PROVIDED MATERIAL:
================

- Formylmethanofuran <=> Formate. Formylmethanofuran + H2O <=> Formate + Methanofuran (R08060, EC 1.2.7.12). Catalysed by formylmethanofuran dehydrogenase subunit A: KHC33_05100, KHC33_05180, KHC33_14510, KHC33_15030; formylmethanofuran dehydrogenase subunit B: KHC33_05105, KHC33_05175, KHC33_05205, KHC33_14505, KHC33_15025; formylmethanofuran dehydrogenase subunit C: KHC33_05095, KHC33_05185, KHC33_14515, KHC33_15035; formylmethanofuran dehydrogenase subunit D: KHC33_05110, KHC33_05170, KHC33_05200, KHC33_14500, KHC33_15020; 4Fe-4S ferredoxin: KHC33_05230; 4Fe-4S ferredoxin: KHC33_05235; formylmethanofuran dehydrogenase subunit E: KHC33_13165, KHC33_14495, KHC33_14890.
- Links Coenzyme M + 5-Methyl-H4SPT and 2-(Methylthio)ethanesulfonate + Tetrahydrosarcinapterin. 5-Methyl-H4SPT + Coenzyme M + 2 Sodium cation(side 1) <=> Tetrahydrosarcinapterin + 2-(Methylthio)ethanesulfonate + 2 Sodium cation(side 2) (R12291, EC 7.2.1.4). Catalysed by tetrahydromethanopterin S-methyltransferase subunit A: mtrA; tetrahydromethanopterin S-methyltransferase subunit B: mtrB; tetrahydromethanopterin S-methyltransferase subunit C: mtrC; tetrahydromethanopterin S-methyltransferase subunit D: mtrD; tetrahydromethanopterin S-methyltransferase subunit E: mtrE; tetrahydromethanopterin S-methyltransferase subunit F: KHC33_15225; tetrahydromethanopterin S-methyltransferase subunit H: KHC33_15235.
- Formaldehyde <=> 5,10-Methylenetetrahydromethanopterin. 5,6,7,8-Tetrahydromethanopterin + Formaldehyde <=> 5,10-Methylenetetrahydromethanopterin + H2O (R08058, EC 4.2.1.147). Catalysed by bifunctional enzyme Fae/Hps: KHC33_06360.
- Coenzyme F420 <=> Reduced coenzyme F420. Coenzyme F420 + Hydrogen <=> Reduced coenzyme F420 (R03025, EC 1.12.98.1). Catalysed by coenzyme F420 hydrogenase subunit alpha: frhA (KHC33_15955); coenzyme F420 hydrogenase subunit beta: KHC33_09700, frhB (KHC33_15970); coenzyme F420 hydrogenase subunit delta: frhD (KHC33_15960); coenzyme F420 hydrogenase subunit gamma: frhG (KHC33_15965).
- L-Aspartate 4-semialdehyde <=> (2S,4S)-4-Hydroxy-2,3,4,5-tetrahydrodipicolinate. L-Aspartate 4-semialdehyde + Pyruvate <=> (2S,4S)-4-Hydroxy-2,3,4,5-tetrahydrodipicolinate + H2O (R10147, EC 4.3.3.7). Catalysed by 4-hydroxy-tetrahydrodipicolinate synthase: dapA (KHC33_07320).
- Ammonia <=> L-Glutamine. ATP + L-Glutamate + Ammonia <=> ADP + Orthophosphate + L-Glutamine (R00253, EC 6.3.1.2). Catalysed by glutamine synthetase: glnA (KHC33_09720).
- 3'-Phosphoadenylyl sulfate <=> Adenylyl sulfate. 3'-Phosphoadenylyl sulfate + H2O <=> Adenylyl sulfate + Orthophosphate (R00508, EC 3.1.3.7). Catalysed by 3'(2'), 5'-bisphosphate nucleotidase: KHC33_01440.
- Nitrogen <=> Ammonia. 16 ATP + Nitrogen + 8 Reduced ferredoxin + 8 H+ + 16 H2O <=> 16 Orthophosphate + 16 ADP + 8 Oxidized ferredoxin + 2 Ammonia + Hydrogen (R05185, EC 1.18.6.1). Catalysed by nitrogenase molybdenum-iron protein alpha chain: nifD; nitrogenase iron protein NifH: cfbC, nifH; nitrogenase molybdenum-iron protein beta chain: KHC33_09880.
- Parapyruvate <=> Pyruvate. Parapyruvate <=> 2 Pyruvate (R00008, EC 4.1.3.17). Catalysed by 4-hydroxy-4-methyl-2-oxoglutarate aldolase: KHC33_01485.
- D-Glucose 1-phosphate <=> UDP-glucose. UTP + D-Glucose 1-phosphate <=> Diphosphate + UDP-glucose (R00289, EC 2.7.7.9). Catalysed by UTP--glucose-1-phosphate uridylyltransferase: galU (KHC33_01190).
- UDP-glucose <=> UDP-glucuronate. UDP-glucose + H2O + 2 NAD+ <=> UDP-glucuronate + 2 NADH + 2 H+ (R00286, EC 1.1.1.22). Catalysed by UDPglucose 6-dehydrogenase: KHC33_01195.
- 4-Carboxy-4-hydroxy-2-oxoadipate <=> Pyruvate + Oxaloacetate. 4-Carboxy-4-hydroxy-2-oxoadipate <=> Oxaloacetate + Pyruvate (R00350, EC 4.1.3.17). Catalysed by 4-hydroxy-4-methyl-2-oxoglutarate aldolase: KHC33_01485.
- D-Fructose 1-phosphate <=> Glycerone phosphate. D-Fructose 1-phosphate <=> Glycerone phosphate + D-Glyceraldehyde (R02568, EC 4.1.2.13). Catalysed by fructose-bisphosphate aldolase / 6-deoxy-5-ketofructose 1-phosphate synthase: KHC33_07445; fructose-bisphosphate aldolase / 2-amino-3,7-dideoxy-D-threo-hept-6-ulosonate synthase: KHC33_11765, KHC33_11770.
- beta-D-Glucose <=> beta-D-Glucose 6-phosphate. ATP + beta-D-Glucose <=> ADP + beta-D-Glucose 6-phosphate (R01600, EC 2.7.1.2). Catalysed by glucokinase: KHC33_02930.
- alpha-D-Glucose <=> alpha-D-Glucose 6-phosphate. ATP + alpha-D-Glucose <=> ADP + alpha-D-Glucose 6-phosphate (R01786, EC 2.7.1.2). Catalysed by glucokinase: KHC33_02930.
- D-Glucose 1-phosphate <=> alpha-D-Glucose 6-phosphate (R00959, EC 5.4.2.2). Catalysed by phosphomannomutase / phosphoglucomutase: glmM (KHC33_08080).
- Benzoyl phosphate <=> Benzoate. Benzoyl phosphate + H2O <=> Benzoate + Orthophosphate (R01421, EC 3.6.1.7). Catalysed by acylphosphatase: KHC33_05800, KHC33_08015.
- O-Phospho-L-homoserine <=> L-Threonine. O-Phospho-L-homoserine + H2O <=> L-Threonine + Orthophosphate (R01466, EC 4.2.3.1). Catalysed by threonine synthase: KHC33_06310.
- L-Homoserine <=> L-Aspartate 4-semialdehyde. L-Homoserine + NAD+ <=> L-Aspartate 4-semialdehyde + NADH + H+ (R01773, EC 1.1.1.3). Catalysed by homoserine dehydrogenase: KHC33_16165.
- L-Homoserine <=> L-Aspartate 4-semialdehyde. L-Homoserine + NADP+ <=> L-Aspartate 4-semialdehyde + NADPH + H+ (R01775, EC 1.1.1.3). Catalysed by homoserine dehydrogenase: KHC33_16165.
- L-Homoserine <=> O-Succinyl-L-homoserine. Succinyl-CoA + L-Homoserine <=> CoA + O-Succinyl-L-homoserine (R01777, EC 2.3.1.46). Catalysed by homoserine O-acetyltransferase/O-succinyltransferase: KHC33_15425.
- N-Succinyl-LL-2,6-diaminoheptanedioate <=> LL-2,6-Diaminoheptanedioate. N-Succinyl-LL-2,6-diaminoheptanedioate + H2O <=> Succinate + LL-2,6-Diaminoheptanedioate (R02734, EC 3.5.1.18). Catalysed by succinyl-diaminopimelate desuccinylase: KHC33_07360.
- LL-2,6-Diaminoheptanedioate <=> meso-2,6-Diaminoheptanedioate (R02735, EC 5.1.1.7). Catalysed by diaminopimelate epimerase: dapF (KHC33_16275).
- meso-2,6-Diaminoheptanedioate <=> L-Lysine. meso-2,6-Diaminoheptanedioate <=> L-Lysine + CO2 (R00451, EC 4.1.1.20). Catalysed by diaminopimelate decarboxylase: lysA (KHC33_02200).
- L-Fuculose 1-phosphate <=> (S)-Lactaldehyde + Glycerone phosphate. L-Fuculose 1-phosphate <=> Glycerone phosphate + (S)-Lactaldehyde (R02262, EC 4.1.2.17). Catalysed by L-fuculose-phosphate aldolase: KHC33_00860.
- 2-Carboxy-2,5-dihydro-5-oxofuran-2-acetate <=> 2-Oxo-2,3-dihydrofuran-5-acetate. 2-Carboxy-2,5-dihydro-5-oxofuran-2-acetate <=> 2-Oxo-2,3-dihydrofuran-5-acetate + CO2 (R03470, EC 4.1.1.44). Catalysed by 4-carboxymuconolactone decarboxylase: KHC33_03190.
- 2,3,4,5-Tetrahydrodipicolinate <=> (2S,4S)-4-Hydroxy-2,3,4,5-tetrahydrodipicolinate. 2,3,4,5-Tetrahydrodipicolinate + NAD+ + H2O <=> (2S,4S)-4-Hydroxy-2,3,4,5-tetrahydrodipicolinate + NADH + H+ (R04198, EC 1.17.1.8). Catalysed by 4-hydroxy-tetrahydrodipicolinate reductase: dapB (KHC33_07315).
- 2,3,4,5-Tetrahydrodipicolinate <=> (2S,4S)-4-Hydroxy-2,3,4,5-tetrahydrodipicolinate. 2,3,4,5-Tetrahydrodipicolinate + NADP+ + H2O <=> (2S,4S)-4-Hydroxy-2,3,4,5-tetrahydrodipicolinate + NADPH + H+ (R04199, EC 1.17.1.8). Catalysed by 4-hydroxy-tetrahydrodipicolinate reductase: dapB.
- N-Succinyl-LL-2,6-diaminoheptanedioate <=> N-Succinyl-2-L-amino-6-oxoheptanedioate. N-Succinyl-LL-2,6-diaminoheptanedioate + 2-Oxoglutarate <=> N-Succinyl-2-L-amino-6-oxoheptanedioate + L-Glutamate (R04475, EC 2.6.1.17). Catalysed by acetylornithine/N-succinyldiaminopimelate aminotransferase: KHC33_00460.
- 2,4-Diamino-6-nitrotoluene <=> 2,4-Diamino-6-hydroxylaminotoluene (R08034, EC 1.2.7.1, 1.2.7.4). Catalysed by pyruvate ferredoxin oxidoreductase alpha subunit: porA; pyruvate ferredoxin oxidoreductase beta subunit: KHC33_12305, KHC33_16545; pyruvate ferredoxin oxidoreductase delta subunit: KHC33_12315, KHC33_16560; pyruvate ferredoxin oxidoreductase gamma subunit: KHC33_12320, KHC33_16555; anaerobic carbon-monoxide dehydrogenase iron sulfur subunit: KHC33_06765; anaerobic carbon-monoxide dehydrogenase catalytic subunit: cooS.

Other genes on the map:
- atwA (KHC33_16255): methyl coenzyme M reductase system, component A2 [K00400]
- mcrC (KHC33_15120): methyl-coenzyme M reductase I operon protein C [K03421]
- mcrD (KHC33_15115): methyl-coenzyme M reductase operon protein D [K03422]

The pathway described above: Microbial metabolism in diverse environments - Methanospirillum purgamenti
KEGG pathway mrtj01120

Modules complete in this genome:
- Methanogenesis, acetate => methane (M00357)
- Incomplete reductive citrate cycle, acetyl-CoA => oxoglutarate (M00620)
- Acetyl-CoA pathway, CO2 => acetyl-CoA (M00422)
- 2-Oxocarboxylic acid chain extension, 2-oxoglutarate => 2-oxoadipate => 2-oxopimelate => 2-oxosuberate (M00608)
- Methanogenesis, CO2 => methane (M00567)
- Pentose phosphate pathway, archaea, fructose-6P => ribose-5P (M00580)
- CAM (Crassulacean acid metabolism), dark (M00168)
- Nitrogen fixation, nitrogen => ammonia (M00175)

================

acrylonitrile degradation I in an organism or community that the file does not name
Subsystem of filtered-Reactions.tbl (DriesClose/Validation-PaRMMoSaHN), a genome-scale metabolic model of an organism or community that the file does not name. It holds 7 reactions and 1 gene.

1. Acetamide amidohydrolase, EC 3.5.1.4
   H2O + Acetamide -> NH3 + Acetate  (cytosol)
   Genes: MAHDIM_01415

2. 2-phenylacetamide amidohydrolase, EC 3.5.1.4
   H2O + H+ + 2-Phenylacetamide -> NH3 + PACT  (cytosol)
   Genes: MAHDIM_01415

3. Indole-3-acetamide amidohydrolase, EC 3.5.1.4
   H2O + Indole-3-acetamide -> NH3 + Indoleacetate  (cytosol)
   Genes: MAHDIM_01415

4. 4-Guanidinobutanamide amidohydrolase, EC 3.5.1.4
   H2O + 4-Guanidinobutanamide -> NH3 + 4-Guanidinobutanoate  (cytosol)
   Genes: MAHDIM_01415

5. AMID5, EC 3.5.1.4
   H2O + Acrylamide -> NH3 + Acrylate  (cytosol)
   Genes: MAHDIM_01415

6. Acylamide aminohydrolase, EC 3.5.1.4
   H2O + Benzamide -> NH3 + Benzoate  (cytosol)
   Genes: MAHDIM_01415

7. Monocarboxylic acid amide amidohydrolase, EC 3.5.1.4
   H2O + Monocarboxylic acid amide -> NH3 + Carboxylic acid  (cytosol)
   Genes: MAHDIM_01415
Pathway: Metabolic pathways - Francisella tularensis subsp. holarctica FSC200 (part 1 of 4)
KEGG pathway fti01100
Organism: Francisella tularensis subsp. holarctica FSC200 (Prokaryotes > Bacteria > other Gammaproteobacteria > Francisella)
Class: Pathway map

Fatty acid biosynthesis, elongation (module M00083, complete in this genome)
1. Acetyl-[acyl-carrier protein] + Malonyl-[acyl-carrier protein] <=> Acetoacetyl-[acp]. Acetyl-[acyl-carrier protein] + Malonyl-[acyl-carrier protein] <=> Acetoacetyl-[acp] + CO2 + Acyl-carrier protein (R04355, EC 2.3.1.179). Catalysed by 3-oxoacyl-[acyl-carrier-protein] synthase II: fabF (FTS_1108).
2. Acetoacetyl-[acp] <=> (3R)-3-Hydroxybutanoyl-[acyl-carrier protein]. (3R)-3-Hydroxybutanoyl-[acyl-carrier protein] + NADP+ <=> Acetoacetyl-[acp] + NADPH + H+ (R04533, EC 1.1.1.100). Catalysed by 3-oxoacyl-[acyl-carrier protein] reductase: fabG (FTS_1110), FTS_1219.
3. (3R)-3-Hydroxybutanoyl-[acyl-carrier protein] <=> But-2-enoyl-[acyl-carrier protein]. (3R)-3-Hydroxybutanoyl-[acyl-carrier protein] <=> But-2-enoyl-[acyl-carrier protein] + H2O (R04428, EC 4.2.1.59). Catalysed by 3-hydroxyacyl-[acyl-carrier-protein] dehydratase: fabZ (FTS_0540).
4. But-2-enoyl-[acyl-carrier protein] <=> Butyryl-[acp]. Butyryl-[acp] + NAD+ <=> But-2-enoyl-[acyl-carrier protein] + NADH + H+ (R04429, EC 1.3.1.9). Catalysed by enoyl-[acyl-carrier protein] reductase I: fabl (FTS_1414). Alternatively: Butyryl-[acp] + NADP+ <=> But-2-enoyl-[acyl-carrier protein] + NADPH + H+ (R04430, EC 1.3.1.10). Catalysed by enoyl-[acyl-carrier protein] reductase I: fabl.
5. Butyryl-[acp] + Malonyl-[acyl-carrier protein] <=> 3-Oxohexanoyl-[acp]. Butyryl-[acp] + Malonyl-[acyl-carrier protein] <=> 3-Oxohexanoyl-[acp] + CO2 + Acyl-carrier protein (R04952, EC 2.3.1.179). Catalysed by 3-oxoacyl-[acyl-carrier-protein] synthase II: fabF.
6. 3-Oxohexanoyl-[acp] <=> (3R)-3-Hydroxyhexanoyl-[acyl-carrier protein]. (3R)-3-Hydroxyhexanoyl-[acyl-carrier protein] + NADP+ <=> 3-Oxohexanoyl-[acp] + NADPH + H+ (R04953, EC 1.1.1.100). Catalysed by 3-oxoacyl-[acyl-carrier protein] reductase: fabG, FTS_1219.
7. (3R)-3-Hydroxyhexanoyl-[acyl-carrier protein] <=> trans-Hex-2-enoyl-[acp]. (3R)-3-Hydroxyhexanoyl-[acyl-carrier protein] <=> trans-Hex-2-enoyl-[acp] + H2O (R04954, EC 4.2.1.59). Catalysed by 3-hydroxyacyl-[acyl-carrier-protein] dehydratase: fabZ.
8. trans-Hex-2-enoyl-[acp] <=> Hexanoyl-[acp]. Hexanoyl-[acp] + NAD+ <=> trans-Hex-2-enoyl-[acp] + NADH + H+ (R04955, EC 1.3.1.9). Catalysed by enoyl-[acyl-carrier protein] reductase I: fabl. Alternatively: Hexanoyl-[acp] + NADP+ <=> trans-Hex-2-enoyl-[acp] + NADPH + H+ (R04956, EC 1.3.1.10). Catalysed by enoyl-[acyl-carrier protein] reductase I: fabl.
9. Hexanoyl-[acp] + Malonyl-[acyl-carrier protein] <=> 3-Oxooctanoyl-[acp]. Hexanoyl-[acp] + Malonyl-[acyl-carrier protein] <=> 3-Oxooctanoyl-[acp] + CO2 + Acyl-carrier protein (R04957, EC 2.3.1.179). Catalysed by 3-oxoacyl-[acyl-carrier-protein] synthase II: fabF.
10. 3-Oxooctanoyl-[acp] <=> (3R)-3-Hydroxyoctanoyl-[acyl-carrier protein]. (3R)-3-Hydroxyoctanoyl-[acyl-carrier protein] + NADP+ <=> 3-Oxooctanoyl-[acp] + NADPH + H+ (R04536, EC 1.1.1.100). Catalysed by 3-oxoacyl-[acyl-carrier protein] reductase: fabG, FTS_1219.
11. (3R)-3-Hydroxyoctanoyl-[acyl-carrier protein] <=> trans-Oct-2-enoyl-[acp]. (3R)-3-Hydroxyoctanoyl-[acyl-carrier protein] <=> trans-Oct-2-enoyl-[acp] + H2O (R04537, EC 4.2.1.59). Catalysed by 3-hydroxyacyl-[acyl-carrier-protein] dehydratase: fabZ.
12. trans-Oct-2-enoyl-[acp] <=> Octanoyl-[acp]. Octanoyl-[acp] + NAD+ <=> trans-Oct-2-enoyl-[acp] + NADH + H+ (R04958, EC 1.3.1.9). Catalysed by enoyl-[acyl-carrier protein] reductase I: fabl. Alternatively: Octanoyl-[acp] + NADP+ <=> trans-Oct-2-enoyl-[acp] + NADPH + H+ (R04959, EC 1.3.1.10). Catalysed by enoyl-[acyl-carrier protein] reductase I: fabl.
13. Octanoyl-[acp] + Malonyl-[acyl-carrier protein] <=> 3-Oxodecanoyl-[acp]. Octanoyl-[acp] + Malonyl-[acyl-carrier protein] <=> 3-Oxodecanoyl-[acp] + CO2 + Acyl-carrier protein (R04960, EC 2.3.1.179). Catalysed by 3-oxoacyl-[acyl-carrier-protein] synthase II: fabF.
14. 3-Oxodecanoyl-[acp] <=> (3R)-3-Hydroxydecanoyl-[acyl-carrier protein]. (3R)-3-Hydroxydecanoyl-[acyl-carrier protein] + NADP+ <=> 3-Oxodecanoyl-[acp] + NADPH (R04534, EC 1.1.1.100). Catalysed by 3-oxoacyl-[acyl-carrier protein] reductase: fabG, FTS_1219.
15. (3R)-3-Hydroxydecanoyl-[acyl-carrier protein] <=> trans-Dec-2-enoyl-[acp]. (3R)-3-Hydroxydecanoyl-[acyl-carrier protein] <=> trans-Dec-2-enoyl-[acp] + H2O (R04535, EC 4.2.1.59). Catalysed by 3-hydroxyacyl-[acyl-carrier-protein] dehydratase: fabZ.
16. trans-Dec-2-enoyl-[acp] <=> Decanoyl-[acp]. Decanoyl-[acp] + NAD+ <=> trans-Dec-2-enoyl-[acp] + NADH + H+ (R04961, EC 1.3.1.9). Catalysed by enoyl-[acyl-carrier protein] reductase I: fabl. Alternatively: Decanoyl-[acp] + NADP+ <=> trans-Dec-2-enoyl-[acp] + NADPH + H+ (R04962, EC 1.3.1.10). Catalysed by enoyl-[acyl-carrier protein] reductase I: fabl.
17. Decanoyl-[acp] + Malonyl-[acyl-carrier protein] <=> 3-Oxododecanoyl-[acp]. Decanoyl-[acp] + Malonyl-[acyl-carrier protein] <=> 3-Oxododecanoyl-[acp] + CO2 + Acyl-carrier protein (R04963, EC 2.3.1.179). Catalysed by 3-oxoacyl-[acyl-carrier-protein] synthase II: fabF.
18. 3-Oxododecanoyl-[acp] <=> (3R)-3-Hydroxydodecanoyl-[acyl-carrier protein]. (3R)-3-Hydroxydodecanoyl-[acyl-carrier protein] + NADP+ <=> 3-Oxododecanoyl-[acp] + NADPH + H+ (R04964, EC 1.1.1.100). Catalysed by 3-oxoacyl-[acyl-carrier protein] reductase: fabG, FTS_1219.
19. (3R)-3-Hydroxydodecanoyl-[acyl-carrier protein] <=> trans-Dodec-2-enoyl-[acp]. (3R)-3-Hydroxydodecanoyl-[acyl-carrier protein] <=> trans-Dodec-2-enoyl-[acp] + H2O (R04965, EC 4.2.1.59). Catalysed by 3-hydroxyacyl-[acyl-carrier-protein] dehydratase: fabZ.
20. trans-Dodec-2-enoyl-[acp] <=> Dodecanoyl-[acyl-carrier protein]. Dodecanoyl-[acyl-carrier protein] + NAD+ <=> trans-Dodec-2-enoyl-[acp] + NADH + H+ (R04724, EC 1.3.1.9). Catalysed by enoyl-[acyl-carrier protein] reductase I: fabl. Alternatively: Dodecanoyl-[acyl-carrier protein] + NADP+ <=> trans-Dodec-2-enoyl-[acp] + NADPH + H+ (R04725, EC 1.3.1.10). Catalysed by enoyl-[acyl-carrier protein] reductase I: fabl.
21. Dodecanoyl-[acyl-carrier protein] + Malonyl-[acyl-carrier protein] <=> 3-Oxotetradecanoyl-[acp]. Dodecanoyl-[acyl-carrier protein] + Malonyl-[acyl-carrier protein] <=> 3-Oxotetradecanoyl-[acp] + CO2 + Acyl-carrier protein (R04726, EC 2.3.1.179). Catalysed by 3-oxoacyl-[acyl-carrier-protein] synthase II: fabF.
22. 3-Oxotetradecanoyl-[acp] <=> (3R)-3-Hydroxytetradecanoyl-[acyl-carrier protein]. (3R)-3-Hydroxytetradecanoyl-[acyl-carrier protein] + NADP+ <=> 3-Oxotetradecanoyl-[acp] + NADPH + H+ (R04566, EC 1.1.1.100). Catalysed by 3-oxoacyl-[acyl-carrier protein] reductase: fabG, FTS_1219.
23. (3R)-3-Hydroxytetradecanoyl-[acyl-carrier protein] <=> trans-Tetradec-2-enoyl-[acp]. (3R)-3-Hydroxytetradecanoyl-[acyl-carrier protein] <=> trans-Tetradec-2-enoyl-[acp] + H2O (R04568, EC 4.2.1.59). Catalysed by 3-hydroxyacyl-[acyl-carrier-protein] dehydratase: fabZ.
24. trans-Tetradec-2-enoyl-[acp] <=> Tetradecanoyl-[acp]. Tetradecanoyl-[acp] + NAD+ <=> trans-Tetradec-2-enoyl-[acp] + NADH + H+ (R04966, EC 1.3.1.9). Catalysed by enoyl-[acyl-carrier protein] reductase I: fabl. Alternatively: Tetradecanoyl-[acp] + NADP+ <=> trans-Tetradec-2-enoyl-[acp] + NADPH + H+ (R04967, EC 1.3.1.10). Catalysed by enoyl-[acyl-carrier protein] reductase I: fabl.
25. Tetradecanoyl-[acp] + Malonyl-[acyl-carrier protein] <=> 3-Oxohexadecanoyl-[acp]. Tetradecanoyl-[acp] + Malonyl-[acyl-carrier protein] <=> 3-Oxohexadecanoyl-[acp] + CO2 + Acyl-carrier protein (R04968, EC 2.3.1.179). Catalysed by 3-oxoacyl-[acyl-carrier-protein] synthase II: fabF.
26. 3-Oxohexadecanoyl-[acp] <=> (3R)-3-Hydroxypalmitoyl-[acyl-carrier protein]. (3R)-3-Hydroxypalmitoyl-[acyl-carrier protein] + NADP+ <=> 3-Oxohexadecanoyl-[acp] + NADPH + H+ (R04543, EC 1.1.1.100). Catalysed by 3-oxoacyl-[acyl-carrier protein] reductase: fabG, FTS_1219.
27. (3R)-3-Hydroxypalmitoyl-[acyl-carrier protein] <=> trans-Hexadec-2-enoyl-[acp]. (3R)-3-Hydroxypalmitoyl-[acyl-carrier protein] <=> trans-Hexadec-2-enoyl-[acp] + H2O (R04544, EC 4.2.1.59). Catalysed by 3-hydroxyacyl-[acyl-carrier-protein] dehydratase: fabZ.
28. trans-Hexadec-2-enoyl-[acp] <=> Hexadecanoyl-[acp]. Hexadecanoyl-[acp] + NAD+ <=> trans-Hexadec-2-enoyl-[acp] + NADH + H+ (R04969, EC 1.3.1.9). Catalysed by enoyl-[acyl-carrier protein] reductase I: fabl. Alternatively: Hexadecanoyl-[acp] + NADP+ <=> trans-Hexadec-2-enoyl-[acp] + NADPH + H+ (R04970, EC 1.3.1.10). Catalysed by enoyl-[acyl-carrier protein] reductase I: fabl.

================

THE TASK: Among the entries above, find the line with "- meso-2,6-Diaminoheptanedioate <=>" and the line with "4-hydroxy-tetrahydrodipicolinate reductase: dapB."; give again exactly these two lines and all lines between them.

SOLUTION TO THE PROBLEM:
- meso-2,6-Diaminoheptanedioate <=> L-Lysine. meso-2,6-Diaminoheptanedioate <=> L-Lysine + CO2 (R00451, EC 4.1.1.20). Catalysed by diaminopimelate decarboxylase: lysA (KHC33_02200).
- L-Fuculose 1-phosphate <=> (S)-Lactaldehyde + Glycerone phosphate. L-Fuculose 1-phosphate <=> Glycerone phosphate + (S)-Lactaldehyde (R02262, EC 4.1.2.17). Catalysed by L-fuculose-phosphate aldolase: KHC33_00860.
- 2-Carboxy-2,5-dihydro-5-oxofuran-2-acetate <=> 2-Oxo-2,3-dihydrofuran-5-acetate. 2-Carboxy-2,5-dihydro-5-oxofuran-2-acetate <=> 2-Oxo-2,3-dihydrofuran-5-acetate + CO2 (R03470, EC 4.1.1.44). Catalysed by 4-carboxymuconolactone decarboxylase: KHC33_03190.
- 2,3,4,5-Tetrahydrodipicolinate <=> (2S,4S)-4-Hydroxy-2,3,4,5-tetrahydrodipicolinate. 2,3,4,5-Tetrahydrodipicolinate + NAD+ + H2O <=> (2S,4S)-4-Hydroxy-2,3,4,5-tetrahydrodipicolinate + NADH + H+ (R04198, EC 1.17.1.8). Catalysed by 4-hydroxy-tetrahydrodipicolinate reductase: dapB (KHC33_07315).
- 2,3,4,5-Tetrahydrodipicolinate <=> (2S,4S)-4-Hydroxy-2,3,4,5-tetrahydrodipicolinate. 2,3,4,5-Tetrahydrodipicolinate + NADP+ + H2O <=> (2S,4S)-4-Hydroxy-2,3,4,5-tetrahydrodipicolinate + NADPH + H+ (R04199, EC 1.17.1.8). Catalysed by 4-hydroxy-tetrahydrodipicolinate reductase: dapB.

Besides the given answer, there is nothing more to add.